═══ Source data ═══

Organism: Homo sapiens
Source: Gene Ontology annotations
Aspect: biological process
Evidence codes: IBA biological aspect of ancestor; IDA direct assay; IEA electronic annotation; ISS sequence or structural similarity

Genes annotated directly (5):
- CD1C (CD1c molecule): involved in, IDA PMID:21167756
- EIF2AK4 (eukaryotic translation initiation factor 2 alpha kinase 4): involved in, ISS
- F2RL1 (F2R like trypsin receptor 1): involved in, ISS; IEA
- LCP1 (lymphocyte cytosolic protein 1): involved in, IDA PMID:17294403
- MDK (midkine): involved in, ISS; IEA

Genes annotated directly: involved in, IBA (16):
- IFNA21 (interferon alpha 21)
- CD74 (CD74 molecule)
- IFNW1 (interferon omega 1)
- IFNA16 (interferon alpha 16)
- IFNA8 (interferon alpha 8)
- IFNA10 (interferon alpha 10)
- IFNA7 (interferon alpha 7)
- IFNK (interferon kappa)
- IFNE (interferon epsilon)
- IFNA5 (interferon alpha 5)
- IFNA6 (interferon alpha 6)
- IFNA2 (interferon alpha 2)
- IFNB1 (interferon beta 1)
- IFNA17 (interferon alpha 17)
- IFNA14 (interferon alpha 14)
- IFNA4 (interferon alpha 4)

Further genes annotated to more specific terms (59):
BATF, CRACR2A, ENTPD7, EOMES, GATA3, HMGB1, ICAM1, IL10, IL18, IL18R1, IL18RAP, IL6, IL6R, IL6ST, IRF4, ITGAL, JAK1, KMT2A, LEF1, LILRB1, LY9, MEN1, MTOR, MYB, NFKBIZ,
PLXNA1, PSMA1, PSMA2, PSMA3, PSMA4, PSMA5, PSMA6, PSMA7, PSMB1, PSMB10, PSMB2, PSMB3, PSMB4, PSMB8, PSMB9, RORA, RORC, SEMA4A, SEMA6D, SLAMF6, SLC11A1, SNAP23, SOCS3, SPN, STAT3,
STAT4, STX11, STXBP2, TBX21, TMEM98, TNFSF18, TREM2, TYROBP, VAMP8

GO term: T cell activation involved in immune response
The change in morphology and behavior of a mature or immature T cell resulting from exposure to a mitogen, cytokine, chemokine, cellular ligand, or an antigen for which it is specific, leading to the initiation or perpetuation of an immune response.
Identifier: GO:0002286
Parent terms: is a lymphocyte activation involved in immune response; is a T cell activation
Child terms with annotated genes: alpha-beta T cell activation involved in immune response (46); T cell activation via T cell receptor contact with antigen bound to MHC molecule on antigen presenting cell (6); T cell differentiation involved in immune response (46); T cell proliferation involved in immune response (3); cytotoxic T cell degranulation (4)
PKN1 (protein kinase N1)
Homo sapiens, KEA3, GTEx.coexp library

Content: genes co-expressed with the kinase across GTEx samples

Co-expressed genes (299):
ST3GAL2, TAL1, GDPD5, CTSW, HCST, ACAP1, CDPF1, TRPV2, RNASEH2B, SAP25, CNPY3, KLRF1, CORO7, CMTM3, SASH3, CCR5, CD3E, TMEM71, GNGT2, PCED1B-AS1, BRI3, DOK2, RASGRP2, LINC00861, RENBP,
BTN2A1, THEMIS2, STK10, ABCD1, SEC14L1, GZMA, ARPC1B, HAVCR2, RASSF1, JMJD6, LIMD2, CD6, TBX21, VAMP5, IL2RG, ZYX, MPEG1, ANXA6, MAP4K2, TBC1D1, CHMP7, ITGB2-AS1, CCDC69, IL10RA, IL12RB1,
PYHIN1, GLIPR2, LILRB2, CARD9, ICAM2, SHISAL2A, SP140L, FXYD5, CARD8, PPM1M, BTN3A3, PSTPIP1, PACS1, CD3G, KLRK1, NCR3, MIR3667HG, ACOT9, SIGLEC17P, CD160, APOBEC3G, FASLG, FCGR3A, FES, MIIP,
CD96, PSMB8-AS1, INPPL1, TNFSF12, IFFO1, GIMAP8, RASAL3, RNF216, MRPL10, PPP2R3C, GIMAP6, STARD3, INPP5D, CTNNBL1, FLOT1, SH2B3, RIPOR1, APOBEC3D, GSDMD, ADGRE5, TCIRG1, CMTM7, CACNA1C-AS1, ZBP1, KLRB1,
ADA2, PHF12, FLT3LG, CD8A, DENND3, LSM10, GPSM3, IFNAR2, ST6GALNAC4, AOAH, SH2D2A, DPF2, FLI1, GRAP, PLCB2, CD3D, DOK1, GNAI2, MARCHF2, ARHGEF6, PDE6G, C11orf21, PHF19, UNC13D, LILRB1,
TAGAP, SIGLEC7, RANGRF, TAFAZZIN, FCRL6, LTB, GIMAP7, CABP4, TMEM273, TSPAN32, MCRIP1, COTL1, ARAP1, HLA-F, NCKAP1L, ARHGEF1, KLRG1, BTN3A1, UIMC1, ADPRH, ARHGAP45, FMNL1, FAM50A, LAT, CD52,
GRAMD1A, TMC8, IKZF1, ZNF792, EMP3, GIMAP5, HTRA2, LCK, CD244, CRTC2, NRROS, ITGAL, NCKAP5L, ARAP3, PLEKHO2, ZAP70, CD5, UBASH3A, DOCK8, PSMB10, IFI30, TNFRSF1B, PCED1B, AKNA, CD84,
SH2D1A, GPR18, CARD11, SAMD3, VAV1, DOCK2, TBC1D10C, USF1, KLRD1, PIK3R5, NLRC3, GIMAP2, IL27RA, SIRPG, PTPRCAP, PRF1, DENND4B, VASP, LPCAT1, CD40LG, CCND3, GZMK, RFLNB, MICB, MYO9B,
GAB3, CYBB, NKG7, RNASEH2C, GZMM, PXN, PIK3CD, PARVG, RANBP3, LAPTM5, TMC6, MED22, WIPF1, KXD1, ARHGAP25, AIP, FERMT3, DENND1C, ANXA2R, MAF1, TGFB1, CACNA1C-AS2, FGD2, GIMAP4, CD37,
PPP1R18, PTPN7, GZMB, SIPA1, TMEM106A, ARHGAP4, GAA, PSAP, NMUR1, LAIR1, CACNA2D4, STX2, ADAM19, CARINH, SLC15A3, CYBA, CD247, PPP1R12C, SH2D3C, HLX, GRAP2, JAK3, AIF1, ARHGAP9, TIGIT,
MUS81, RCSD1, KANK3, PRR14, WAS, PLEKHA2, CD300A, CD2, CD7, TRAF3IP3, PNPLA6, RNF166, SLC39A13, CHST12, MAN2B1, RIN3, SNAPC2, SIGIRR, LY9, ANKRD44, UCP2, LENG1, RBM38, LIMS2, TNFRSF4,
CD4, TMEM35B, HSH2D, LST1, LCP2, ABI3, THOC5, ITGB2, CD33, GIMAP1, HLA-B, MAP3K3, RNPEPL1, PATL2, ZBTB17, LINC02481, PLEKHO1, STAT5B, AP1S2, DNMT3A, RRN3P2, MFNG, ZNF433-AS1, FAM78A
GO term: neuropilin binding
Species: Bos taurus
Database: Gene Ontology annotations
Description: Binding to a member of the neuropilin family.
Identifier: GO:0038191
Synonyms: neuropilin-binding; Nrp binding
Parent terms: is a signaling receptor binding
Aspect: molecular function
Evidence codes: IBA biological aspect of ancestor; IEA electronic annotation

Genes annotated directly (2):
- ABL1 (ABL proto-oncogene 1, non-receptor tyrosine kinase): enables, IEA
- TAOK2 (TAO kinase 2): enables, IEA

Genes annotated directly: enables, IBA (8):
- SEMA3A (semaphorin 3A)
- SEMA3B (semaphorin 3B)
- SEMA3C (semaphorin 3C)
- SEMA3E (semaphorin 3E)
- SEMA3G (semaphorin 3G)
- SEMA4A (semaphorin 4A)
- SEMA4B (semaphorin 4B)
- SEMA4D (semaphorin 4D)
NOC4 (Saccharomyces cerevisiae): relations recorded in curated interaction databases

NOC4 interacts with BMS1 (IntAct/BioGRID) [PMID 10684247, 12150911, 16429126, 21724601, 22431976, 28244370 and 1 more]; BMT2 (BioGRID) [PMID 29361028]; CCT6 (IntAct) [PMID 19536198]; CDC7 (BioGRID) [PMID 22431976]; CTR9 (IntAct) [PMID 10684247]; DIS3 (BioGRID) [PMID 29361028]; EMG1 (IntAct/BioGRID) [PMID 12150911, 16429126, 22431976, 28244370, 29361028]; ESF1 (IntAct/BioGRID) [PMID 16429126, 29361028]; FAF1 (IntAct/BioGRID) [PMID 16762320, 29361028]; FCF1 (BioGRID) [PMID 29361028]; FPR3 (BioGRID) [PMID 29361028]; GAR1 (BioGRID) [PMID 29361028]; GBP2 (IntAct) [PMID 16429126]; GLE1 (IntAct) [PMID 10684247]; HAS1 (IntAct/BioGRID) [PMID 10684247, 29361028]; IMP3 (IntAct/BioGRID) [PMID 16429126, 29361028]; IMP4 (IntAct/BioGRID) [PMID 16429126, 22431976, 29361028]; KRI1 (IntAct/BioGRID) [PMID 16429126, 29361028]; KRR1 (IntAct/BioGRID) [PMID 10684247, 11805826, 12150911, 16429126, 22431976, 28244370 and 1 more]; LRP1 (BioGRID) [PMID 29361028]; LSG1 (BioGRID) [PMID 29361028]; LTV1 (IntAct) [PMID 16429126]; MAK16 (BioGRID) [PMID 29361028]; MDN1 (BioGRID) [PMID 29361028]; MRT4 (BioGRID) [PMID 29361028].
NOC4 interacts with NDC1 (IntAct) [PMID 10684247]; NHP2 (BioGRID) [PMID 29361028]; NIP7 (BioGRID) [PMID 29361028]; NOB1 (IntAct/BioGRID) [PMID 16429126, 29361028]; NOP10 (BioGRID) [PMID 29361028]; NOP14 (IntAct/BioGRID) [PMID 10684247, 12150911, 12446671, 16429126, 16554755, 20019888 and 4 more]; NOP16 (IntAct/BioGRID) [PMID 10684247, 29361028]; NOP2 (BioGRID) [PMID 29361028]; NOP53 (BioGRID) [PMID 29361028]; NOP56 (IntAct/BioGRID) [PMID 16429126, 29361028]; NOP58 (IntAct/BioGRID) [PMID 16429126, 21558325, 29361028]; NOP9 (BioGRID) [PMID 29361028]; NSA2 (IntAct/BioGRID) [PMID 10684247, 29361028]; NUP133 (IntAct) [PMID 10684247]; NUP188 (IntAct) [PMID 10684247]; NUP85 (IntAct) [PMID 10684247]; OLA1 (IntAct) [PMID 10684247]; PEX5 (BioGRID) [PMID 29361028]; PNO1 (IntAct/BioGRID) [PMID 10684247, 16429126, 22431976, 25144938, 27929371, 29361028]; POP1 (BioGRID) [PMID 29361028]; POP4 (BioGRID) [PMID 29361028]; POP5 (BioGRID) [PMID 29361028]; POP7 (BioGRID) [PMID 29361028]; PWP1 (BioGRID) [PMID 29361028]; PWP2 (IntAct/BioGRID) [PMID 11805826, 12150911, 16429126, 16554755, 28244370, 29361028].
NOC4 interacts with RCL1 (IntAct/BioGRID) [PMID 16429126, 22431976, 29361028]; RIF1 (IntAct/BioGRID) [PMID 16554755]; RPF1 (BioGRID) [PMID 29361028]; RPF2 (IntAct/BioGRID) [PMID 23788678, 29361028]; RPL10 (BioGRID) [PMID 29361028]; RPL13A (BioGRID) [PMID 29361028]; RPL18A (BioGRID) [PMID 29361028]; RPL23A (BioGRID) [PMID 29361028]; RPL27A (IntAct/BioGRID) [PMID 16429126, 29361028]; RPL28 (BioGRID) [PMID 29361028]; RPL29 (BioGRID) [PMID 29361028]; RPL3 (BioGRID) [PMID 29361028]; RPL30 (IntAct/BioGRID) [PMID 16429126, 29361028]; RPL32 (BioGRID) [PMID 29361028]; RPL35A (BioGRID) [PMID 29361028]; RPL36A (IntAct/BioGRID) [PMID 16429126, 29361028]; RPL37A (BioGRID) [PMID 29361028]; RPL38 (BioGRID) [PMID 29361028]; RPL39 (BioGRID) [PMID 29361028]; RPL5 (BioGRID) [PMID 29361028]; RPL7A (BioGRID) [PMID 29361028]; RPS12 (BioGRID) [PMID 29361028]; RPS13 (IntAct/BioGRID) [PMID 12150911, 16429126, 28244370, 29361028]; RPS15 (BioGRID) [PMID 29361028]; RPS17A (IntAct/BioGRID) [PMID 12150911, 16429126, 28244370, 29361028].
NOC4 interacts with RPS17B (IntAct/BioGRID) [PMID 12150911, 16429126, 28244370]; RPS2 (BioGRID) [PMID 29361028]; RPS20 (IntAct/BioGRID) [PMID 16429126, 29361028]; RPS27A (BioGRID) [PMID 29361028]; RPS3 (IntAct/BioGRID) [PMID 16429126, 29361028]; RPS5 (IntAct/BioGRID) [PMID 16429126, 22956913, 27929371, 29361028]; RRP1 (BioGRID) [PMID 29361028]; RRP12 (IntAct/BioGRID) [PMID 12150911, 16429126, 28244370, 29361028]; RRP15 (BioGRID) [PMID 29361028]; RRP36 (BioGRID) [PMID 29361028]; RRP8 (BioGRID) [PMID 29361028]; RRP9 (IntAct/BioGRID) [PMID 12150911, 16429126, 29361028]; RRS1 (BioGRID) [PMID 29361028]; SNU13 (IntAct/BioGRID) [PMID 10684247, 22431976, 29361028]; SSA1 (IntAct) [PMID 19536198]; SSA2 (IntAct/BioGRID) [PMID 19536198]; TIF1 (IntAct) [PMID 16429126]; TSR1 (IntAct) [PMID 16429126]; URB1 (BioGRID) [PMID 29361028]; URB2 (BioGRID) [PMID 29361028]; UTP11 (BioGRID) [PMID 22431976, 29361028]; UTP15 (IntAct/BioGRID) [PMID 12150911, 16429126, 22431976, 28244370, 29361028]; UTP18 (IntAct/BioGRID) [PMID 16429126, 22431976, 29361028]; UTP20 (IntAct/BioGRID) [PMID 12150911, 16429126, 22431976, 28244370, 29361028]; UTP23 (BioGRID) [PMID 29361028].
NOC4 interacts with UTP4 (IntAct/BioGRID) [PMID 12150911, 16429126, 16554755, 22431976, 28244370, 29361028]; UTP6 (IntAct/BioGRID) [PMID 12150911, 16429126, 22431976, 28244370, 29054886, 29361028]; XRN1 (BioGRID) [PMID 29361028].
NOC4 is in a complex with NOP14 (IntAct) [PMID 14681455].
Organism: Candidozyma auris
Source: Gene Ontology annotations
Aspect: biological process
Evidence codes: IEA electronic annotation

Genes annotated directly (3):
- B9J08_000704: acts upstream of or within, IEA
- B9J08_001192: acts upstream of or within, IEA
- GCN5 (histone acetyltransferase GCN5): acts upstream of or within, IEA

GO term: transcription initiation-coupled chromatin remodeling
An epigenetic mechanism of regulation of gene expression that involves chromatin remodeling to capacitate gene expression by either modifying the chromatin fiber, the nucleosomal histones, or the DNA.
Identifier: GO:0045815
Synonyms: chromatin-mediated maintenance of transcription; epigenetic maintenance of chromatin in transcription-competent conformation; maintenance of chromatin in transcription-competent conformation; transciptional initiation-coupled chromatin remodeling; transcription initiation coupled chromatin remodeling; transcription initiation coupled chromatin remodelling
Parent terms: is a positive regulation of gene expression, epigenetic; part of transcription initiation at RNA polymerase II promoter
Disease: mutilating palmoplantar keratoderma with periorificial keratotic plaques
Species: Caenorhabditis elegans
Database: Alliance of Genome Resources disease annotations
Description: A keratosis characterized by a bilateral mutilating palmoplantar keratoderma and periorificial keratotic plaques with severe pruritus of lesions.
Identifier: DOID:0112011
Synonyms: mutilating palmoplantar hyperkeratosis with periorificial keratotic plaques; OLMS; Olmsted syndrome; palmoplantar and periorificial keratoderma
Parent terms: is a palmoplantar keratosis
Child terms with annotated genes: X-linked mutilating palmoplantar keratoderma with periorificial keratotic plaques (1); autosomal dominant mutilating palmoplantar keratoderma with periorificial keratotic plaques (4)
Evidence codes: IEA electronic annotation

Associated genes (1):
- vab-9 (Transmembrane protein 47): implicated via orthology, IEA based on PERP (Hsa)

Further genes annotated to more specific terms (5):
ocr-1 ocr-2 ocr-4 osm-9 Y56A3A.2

═══

Work instructions> Please retype the data exactly as it stands, from its first line down to the line that contains "- IFNA6 (interferon alpha 6)", then stop.

Exercise output>
Organism: Homo sapiens
Source: Gene Ontology annotations
Aspect: biological process
Evidence codes: IBA biological aspect of ancestor; IDA direct assay; IEA electronic annotation; ISS sequence or structural similarity

Genes annotated directly (5):
- CD1C (CD1c molecule): involved in, IDA PMID:21167756
- EIF2AK4 (eukaryotic translation initiation factor 2 alpha kinase 4): involved in, ISS
- F2RL1 (F2R like trypsin receptor 1): involved in, ISS; IEA
- LCP1 (lymphocyte cytosolic protein 1): involved in, IDA PMID:17294403
- MDK (midkine): involved in, ISS; IEA

Genes annotated directly: involved in, IBA (16):
- IFNA21 (interferon alpha 21)
- CD74 (CD74 molecule)
- IFNW1 (interferon omega 1)
- IFNA16 (interferon alpha 16)
- IFNA8 (interferon alpha 8)
- IFNA10 (interferon alpha 10)
- IFNA7 (interferon alpha 7)
- IFNK (interferon kappa)
- IFNE (interferon epsilon)
- IFNA5 (interferon alpha 5)
- IFNA6 (interferon alpha 6)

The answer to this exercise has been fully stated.